## Task prompt
Your answer must consist solely of the lines from the start of the entries below through the line with "Genes (29): CCL13", unchanged.

Dataset entries:
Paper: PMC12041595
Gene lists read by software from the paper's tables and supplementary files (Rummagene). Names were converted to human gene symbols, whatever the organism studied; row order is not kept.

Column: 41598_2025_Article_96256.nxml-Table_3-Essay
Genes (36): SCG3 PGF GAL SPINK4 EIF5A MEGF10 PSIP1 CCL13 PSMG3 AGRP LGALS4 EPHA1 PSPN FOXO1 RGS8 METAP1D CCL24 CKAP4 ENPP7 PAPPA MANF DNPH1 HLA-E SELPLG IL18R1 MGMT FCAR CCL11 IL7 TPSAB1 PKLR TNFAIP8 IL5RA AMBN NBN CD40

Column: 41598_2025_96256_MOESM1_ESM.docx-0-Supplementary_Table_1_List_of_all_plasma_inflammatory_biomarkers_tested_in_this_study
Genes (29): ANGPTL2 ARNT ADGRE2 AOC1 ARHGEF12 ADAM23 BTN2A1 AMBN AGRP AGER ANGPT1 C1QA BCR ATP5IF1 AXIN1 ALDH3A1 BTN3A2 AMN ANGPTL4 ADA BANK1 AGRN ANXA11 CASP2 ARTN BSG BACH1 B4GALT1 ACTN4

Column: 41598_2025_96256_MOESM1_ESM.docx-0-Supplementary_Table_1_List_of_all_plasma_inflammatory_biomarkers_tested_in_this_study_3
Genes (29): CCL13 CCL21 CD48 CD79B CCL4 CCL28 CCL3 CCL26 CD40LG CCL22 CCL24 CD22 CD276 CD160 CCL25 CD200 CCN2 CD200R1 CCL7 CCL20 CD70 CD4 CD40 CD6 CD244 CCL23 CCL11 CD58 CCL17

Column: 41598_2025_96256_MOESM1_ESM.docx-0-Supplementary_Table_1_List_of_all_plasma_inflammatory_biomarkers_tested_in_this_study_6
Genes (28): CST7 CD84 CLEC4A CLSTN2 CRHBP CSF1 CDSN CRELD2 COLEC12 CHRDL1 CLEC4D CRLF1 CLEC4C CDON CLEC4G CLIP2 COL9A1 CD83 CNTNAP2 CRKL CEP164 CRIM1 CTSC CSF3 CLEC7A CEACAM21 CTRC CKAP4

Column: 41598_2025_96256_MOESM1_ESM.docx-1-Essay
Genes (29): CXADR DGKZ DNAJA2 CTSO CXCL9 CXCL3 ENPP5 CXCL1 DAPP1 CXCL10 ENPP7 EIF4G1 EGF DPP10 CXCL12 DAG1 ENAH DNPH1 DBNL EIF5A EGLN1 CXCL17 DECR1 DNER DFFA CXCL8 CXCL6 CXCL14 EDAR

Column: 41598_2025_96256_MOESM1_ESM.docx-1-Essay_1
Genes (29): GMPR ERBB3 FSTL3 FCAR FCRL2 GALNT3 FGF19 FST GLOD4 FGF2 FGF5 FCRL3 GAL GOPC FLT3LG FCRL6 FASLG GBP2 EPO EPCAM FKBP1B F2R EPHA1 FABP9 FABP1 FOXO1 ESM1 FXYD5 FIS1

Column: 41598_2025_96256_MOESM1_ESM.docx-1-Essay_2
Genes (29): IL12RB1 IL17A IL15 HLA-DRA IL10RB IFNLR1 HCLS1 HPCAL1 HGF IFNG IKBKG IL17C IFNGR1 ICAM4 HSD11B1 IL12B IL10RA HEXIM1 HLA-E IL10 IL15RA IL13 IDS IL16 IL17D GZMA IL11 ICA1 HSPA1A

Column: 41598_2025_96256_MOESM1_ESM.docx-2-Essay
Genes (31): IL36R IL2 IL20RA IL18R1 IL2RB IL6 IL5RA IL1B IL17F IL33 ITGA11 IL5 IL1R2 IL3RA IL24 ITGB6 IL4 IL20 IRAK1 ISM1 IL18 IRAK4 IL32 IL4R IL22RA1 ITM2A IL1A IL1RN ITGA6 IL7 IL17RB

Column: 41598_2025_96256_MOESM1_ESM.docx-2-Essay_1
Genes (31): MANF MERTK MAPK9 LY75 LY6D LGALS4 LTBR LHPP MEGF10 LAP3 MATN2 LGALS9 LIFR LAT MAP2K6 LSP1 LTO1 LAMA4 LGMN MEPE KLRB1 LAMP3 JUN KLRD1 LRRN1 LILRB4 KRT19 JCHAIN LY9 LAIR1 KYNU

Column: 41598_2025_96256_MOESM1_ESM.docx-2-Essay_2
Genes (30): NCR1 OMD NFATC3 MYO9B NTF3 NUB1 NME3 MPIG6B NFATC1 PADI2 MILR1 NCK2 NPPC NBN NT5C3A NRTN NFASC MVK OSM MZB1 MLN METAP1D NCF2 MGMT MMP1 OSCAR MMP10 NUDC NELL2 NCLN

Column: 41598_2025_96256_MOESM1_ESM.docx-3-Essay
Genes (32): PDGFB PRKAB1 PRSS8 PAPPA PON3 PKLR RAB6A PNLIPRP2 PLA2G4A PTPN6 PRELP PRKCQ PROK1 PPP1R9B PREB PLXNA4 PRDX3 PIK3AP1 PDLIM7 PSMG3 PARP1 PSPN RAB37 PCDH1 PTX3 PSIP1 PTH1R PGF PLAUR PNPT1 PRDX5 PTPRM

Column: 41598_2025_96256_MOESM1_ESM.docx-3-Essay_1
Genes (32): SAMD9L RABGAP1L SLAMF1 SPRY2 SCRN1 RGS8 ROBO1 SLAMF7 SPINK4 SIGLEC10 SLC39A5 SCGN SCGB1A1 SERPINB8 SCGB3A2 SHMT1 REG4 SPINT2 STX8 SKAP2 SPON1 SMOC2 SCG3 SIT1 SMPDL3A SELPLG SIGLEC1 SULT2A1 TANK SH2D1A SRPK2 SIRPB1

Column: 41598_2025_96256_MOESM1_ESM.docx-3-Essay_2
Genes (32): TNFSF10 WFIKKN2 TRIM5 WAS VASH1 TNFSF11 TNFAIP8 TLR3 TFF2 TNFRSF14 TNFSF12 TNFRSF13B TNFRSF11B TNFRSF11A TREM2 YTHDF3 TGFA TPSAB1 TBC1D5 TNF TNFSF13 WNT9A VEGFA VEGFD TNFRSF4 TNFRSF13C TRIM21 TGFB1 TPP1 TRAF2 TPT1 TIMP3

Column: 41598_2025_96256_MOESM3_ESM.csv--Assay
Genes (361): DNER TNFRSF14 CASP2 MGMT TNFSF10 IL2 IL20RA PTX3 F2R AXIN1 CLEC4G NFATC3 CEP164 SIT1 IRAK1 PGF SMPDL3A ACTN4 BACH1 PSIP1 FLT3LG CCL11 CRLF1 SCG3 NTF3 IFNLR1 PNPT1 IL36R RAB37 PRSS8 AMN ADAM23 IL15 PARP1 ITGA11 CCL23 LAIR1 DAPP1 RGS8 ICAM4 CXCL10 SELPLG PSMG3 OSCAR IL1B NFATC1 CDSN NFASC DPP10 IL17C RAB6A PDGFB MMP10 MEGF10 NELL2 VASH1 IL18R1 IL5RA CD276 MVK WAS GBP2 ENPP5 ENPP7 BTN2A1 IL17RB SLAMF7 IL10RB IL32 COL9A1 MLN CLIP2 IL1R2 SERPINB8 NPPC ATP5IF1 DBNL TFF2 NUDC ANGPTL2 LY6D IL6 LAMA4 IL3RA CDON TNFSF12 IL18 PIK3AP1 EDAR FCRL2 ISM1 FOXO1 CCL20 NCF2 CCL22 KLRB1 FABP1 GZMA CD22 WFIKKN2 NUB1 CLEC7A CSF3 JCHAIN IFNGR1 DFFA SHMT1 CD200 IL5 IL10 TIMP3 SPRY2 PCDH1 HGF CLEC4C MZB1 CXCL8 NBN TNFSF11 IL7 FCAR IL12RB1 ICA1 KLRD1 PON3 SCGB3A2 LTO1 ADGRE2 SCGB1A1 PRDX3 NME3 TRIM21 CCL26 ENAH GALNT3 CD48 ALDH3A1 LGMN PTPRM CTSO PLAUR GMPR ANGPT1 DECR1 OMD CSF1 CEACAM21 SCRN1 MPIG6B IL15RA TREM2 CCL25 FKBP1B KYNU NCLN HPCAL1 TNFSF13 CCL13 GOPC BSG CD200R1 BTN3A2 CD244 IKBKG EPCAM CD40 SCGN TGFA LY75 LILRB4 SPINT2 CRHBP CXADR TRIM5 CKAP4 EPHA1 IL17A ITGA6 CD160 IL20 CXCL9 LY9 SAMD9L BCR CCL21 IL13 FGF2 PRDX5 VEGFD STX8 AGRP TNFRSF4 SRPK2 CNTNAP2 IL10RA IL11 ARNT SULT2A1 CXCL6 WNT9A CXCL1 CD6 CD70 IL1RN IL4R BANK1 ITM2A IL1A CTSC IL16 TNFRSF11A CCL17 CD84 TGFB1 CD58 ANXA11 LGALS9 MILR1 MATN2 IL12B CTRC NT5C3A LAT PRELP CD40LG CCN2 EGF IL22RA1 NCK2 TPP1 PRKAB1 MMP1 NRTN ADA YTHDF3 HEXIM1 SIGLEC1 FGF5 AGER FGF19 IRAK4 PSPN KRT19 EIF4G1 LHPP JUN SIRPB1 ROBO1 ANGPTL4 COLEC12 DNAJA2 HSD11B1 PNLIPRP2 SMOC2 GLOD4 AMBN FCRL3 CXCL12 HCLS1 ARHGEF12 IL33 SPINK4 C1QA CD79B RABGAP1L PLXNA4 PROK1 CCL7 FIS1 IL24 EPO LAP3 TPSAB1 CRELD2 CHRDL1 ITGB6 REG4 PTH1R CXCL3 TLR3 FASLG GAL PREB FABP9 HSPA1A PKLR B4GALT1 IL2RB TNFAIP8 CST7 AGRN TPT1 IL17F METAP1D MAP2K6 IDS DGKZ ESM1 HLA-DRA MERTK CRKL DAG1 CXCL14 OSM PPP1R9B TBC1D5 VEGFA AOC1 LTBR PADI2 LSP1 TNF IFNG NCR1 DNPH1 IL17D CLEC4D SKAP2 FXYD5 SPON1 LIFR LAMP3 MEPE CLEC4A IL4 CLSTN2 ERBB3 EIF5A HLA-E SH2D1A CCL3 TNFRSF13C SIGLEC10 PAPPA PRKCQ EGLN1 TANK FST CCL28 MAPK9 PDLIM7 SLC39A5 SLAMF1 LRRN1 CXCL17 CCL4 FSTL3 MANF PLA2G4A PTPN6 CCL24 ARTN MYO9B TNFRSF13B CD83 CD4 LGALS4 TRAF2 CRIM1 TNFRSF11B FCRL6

## Problem solution
Paper: PMC12041595
Gene lists read by software from the paper's tables and supplementary files (Rummagene). Names were converted to human gene symbols, whatever the organism studied; row order is not kept.

Column: 41598_2025_Article_96256.nxml-Table_3-Essay
Genes (36): SCG3 PGF GAL SPINK4 EIF5A MEGF10 PSIP1 CCL13 PSMG3 AGRP LGALS4 EPHA1 PSPN FOXO1 RGS8 METAP1D CCL24 CKAP4 ENPP7 PAPPA MANF DNPH1 HLA-E SELPLG IL18R1 MGMT FCAR CCL11 IL7 TPSAB1 PKLR TNFAIP8 IL5RA AMBN NBN CD40

Column: 41598_2025_96256_MOESM1_ESM.docx-0-Supplementary_Table_1_List_of_all_plasma_inflammatory_biomarkers_tested_in_this_study
Genes (29): ANGPTL2 ARNT ADGRE2 AOC1 ARHGEF12 ADAM23 BTN2A1 AMBN AGRP AGER ANGPT1 C1QA BCR ATP5IF1 AXIN1 ALDH3A1 BTN3A2 AMN ANGPTL4 ADA BANK1 AGRN ANXA11 CASP2 ARTN BSG BACH1 B4GALT1 ACTN4

Column: 41598_2025_96256_MOESM1_ESM.docx-0-Supplementary_Table_1_List_of_all_plasma_inflammatory_biomarkers_tested_in_this_study_3
Genes (29): CCL13 CCL21 CD48 CD79B CCL4 CCL28 CCL3 CCL26 CD40LG CCL22 CCL24 CD22 CD276 CD160 CCL25 CD200 CCN2 CD200R1 CCL7 CCL20 CD70 CD4 CD40 CD6 CD244 CCL23 CCL11 CD58 CCL17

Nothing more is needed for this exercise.